Jack Reacher es uno de los personajes literarios más importantes de la actualidad. Este exoficial de la policía militar de Estados Unidos que, después de dejar el ejército, decide comenzar una vida de vagabundo a lo largo de Estados Unidos, no solo ha vendido más de 100 millones de libros en todo el mundo, sino que fue llevado a la pantalla grande con protagonismo de Tom Cruise, así como también inspiró una serie de televisión estrenada en 2022.
Su autor, el británico Lee Child, lleva más de un cuarto de siglo desarrollando la compleja historia de Reacher con casi 30 novelas. Pero no fue hasta la publicación de El asunto que sus fanáticos pudieron conocer los motivos que habían llevado al expolicía militar a abandonar su puesto.
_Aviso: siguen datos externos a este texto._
# endocytic recycling (GO:0032456)

Organism: Caenorhabditis elegans
Source: WormEnrichr library GO Biological Process 2018
Set type: genes annotated to a Gene Ontology biological process

Genes (13):
- vps-51 (Vacuolar protein sorting-associated protein 51 homolog)
- rme-1 (Dynamin-type G domain-containing protein)
- num-1 (Numb-related protein 1;PID domain-containing protein)
- rfip-1 (FIP-RBD domain-containing protein)
- rme-4 (UDENN domain-containing protein)
- vps-52 (Vacuolar protein sorting-associated protein 52 homolog)
- alx-1 (Apoptosis-linked gene 2-interacting protein X 1)
- rab-10 (Ras-related protein Rab-10)
- maa-1 (ACB domain-containing protein)
- rab-35 (Ras-related protein Rab-35)
- sdpn-1 (SH3 domain-containing protein)
- ehbp-1 (EH domain-binding protein 1)
- fat-3 (Delta(6)-fatty-acid desaturase fat-3;Fatty acid desaturase domain-containing protein)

En esta novela, editada por Blatt & Ríos y traducida por el argentino Aldo Giacometti, Child se retrotrae a 1997 (año de publicación del primer libro de la serie, Zona peligrosa) para contar los orígenes de este ya mítico personaje, que muchos consideran el Sherlock Holmes del siglo XXI.
Un asesinato no resuelto que podría estar involucrado con una base militar cercana será el puntapié que destruirá la fe de Reacher en las instituciones para las que trabaja y que terminará por cambiar su vida por completo, para dar lugar a una nueva historia cargada de sed de justicia y, por qué no, venganza.
Así empieza “El asunto”
El Pentágono es el edificio de oficinas más grande del mundo, seiscientos mil metros cuadrados, treinta mil personas, más de veintisiete kilómetros de pasillos, pero lo construyeron con tan solo tres puertas a la calle, a través de las cuales se accede en cada caso a un hall peatonal custodiado por guardias de seguridad. Elegí la opción sudeste, la entrada principal, la que está más cerca del metro y de la estación de autobús, porque era la más concurrida y es la que más usan los trabajadores civiles, y yo quería que hubiese muchos trabajadores civiles alrededor, de ser posible una fila larga e incesante de personas, por motivos de seguridad, sobre todo para que no me pudieran disparar apenas me vieran.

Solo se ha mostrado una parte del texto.